A year ago we were putting the final touches on Tar Wars
, the story of a small-town physician who'd been threatened with sanctions from Canadian health authorities after announcing that pollution from Alberta's massive tar sands mines might be killing his patients in tiny Fort Chipewyan. A lot has happened since then. Just after the story appeared, the Alberta government opened an investigation
into the town's health problems. Around the same time, Los Angeles-based filmmaker Leslie Iwerks read our story and was inspired
to make "Downstream
," a controversial
documentary about the doctor, John O'Connor, which came out in December and was promptly short-listed for an Oscar.

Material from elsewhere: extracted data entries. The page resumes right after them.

One subsystem of EMBL GEMs Bacillus fumarioli NBRC 102428, a genome-scale metabolic model of Bacillus fumarioli NBRC 102428: 8 reactions and 10 genes.
The model file names no subsystems; reactions are grouped by the subsystem or pathway that their identifiers have in BiGG, VMH, KEGG or MetaCyc.

reaction | equation | compartment | EC | gene rule | PMID
Glycerol-3-phosphate dehydrogenase (ubiquinone-8) | Glycerol 3-phosphate + Ubiquinone-8 => Dihydroxyacetone phosphate + Ubiquinol-8 | cytosol | - | WP_066368949.1 | -
Glycerol-3-phosphate dehydrogenase (menaquinone-8) | Glycerol 3-phosphate + Menaquinone 8 => Dihydroxyacetone phosphate + Menaquinol 8 | cytosol | - | WP_066368949.1 | -
Glycerol-3-phosphate dehydrogenase (demethylmenaquinone-8) | 2-Demethylmenaquinone 8 + Glycerol 3-phosphate => 2-Demethylmenaquinol 8 + Dihydroxyacetone phosphate | cytosol | 1.1.99.5 | WP_066368949.1 | -
NADH dehydrogenase (menaquinone-8 & 0 protons) | H+ + Menaquinone 8 + NADH => Menaquinol 8 + NAD+ | cytosol | - | WP_066371991.1 | -
NADH dehydrogenase (ubiquinone-8 ) | H+ + NADH + Ubiquinone-8 => NAD+ + Ubiquinol-8 | cytosol | - | WP_066369351.1 | -
NADPH Quinone Reductase (Menaquinone-8) | H+ + Menaquinone 8 + NADPH => Menaquinol 8 + NADP+ | cytosol | - | WP_066371991.1 | -
Nitrite Reductase (NADH) | 5 H+ + 3 NADH + Nitrite => 2 H2O + 3 NAD+ + Ammonium | cytosol | 1.7.1.4 | WP_066367255.1 and WP_066367312.1 | -
Thioredoxin reductase (NADPH) | H+ + NADPH + Oxidized thioredoxin => NADP+ + Reduced thioredoxin | cytosol | 1.8.1.9 | WP_066366060.1 or WP_066366909.1 or WP_066367551.1 or WP_066369864.1 or WP_084361145.1 | -

Genes: WP_066368949.1, WP_066371991.1, WP_066369351.1, WP_066367255.1, WP_066367312.1, WP_066366060.1, WP_066366909.1, WP_066367551.1, WP_066369864.1, WP_084361145.1

Subsystem: Oxidative Phosphorylation
# C4BPA
Organism: Canis lupus familiaris

Receptors in cell-cell communication lists:
CD40 (Tumor necrosis factor receptor superfamily member 5): listed by ConnectomeDB2025; inferred from the human pair; PMID 12818164
LRP1: listed by ConnectomeDB2025; inferred from the human pair; PMID 11705989
Pathway: Acarbose and validamycin biosynthesis - Bacillus pacificus
KEGG pathway bpac00525
Organism: Bacillus pacificus (Prokaryotes > Bacteria > Bacilli > Bacillus)
Only part of this genome's gene assignments is listed here.
Class: Metabolism > Biosynthesis of other secondary metabolites

Reactions:
* D-Glucose 1-phosphate => dTDP-glucose. dTTP + D-Glucose 1-phosphate <=> Diphosphate + dTDP-glucose (R02328, EC 2.7.7.24). Catalysed by glucose-1-phosphate thymidylyltransferase: LMD38_20320.
* dTDP-glucose => dTDP-4-oxo-6-deoxy-D-glucose. dTDP-glucose <=> dTDP-4-oxo-6-deoxy-D-glucose + H2O (R06513, EC 4.2.1.46). Catalysed by dTDP-glucose 4,6-dehydratase: rfbB (LMD38_20310).
# Protein homeostasis > ubiquitin-proteasome system > ubiquitin-fold protein conjugation > Cullin-based ubiquitylation complexes > CUL4-DDB1 E3 ubiquitin ligase complexes > substrate adaptor activities > substrate adaptor (OZS3)

Organism: Digitaria exilis
Source: MapMan bin assignment (PLAZA 5.0)

Genes assigned to this bin (2):
- Dexi9A01G0021420
- Dexi9B01G0020910

Identifier: 19.2.2.8.3.4.1
Parent terms: is a Protein homeostasis > ubiquitin-proteasome system > ubiquitin-fold protein conjugation > Cullin-based ubiquitylation complexes > CUL4-DDB1 E3 ubiquitin ligase complexes > substrate adaptor activities
Organism: Acer truncatum
Source: MapMan bin assignment (PLAZA 5.0)

Scaffold component (1):
Atru.chr5.3501

Component OHP1 (1):
Atru.chr8.2014

Component OHP2 (1):
Atru.chr13.2018

MapMan bin: Photosynthesis > photophosphorylation > photosystem II > assembly > HCF244-OHP assembly factor complex
Identifier: 1.1.1.3.7
Parent terms: is a Photosynthesis > photophosphorylation > photosystem II > assembly
Child terms with annotated genes: Photosynthesis > photophosphorylation > photosystem II > assembly > HCF244-OHP assembly factor complex > scaffold component HCF244 (1); Photosynthesis > photophosphorylation > photosystem II > assembly > HCF244-OHP assembly factor complex > component OHP1 (1); Photosynthesis > photophosphorylation > photosystem II > assembly > HCF244-OHP assembly factor complex > component OHP2 (1)
Pathway: Nucleotide excision repair - Methanocella conradii
KEGG pathway mez03420
Organism: Methanocella conradii (Prokaryotes > Archaea > Methanobacteriota > Methanocella)
Class: Genetic Information Processing > Replication and repair

[Genes]
- Mtc_2186: Rad3-related DNA helicase [K10844; EC 5.6.2.3]
- Mtc_0570: Single-stranded DNA-binding replication protein A (RPA) [K07466]
- pcn (Mtc_1270): monomeric archaeal DNA polymerase sliding clamp [K04802]
- lig1 (Mtc_2230): DNA ligase I, ATP-dependent (dnl1) [K10747; EC 6.5.1.1, 6.5.1.6, 6.5.1.7]
A KEGG organism pathway
Organism: Rhizobium tropici (Prokaryotes > Bacteria > Alphaproteobacteria > Rhizobium)

## Reaction sequence 1
1) (S)-Malate <=> Pyruvate + CO2. (S)-Malate + NADP+ <=> Pyruvate + CO2 + NADPH + H+ (R00216, EC 1.1.1.40). Catalysed by malate dehydrogenase (oxaloacetate-decarboxylating)(NADP+): RTCIAT899_CH02350, RTCIAT899_CH10125.
2) Pyruvate => Phosphoenolpyruvate. ATP + Pyruvate + Orthophosphate <=> AMP + Phosphoenolpyruvate + Diphosphate (R00206, EC 2.7.9.1). Catalysed by pyruvate, orthophosphate dikinase: ppdK (RTCIAT899_CH04800).

## Reaction sequence 2
1) CO2 + D-Ribulose 1,5-bisphosphate => 3-Phospho-D-glycerate. Reaction R00024. No gene of this genome is placed on this step.
2) 3-Phospho-D-glycerate => 3-Phospho-D-glyceroyl phosphate. ATP + 3-Phospho-D-glycerate <=> ADP + 3-Phospho-D-glyceroyl phosphate (R01512, EC 2.7.2.3). Catalysed by phosphoglycerate kinase: pgk (RTCIAT899_CH14805).
3) 3-Phospho-D-glyceroyl phosphate => D-Glyceraldehyde 3-phosphate. D-Glyceraldehyde 3-phosphate + Orthophosphate + NAD+ <=> 3-Phospho-D-glyceroyl phosphate + NADH + H+ (R01061, EC 1.2.1.12). Catalysed by glyceraldehyde 3-phosphate dehydrogenase (phosphorylating): gap (RTCIAT899_CH14795).
4) D-Glyceraldehyde 3-phosphate <=> Glycerone phosphate (R01015, EC 5.3.1.1). Catalysed by triosephosphate isomerase (TIM): tpiA1 (RTCIAT899_CH09305), tpiA3 (RTCIAT899_PC06395).
5) D-Glyceraldehyde 3-phosphate + Glycerone phosphate => D-Fructose 1,6-bisphosphate. D-Fructose 1,6-bisphosphate <=> Glycerone phosphate + D-Glyceraldehyde 3-phosphate (R01068, EC 4.1.2.13). Catalysed by fructose-bisphosphate aldolase, class I: RTCIAT899_PC02930.
6) D-Fructose 1,6-bisphosphate => D-Fructose 6-phosphate. Reaction R00762. No gene of this genome is placed on this step.
7) D-Fructose 6-phosphate + D-Glyceraldehyde 3-phosphate <=> D-Erythrose 4-phosphate + D-Xylulose 5-phosphate (R01067, EC 2.2.1.1). Catalysed by transketolase: tkt (RTCIAT899_CH14790), RTCIAT899_PC06420, RTCIAT899_PC06425.
8) D-Erythrose 4-phosphate + Glycerone phosphate => Sedoheptulose 1,7-bisphosphate. Sedoheptulose 1,7-bisphosphate <=> Glycerone phosphate + D-Erythrose 4-phosphate (R01829, EC 4.1.2.13). Catalysed by fructose-bisphosphate aldolase, class I: RTCIAT899_PC02930.
9) From the product of step 7: D-Erythrose 4-phosphate + D-Fructose 6-phosphate => Sedoheptulose 7-phosphate + D-Glyceraldehyde 3-phosphate. Sedoheptulose 7-phosphate + D-Glyceraldehyde 3-phosphate <=> D-Erythrose 4-phosphate + D-Fructose 6-phosphate (R08575, EC 2.2.1.2). Catalysed by transaldolase: tal (RTCIAT899_CH15705).
10) From the product of step 8: Sedoheptulose 1,7-bisphosphate => Sedoheptulose 7-phosphate. Reaction R01845. No gene of this genome is placed on this step.
11) Sedoheptulose 7-phosphate + D-Glyceraldehyde 3-phosphate <=> D-Ribose 5-phosphate + D-Xylulose 5-phosphate (R01641, EC 2.2.1.1). Catalysed by transketolase: tkt, RTCIAT899_PC06420, RTCIAT899_PC06425.
12) D-Ribose 5-phosphate <=> D-Ribulose 5-phosphate (R01056, EC 5.3.1.6). Catalysed by ribose 5-phosphate isomerase A: rpiA (RTCIAT899_CH10180).
13) From the product of step 11: D-Xylulose 5-phosphate => D-Ribulose 5-phosphate. D-Ribulose 5-phosphate <=> D-Xylulose 5-phosphate (R01529, EC 5.1.3.1). Catalysed by ribulose-phosphate 3-epimerase: rpe (RTCIAT899_CH09745), RTCIAT899_PC01895.
14) D-Ribulose 5-phosphate => D-Ribulose 1,5-bisphosphate. Reaction R01523. No gene of this genome is placed on this step.

## Further reactions
* Oxaloacetate => (S)-Malate. (S)-Malate + NAD+ <=> Oxaloacetate + NADH + H+ (R00342, EC 1.1.1.37). Catalysed by malate dehydrogenase: mdh (RTCIAT899_CH16845).
* Oxaloacetate => Phosphoenolpyruvate. ATP + Oxaloacetate <=> ADP + Phosphoenolpyruvate + CO2 (R00341, EC 4.1.1.49). Catalysed by phosphoenolpyruvate carboxykinase (ATP): pckA (RTCIAT899_CH00205).

Name of this pathway: Carbon fixation in photosynthetic organisms - Rhizobium tropici
KEGG pathway rtr00710
Class: Metabolism > Energy metabolism

## Modules complete in this genome
* CAM (Crassulacean acid metabolism), light (M00169)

This past week, Alberta health officials finally concluded their investigation and announced that Fort Chip suffered from a higher than expected
cancer rate. They'd found 51 cancers in 47 people, compared to the 39 that were expected in the town of 1,200. They also reported two cases of cholangiocarcinoma, a rare-bile duct cancer that is normally found in one person out of 100,000. That's the same number of cases that the nurse at Fort Chip's health clinic had told me she could document, but more than the one case that the Alberta government had reported at the time and fewer than the five that O'Connor said
he'd seen. Presumably, O'Connor's inability to document all five cholangiocarcinomas has been the root of the government's ongoing investigation into whether he raised "undue alarm" in the community. It now seems that the government's under-reporting of the cases should equally require it to investigate itself for undue complacency.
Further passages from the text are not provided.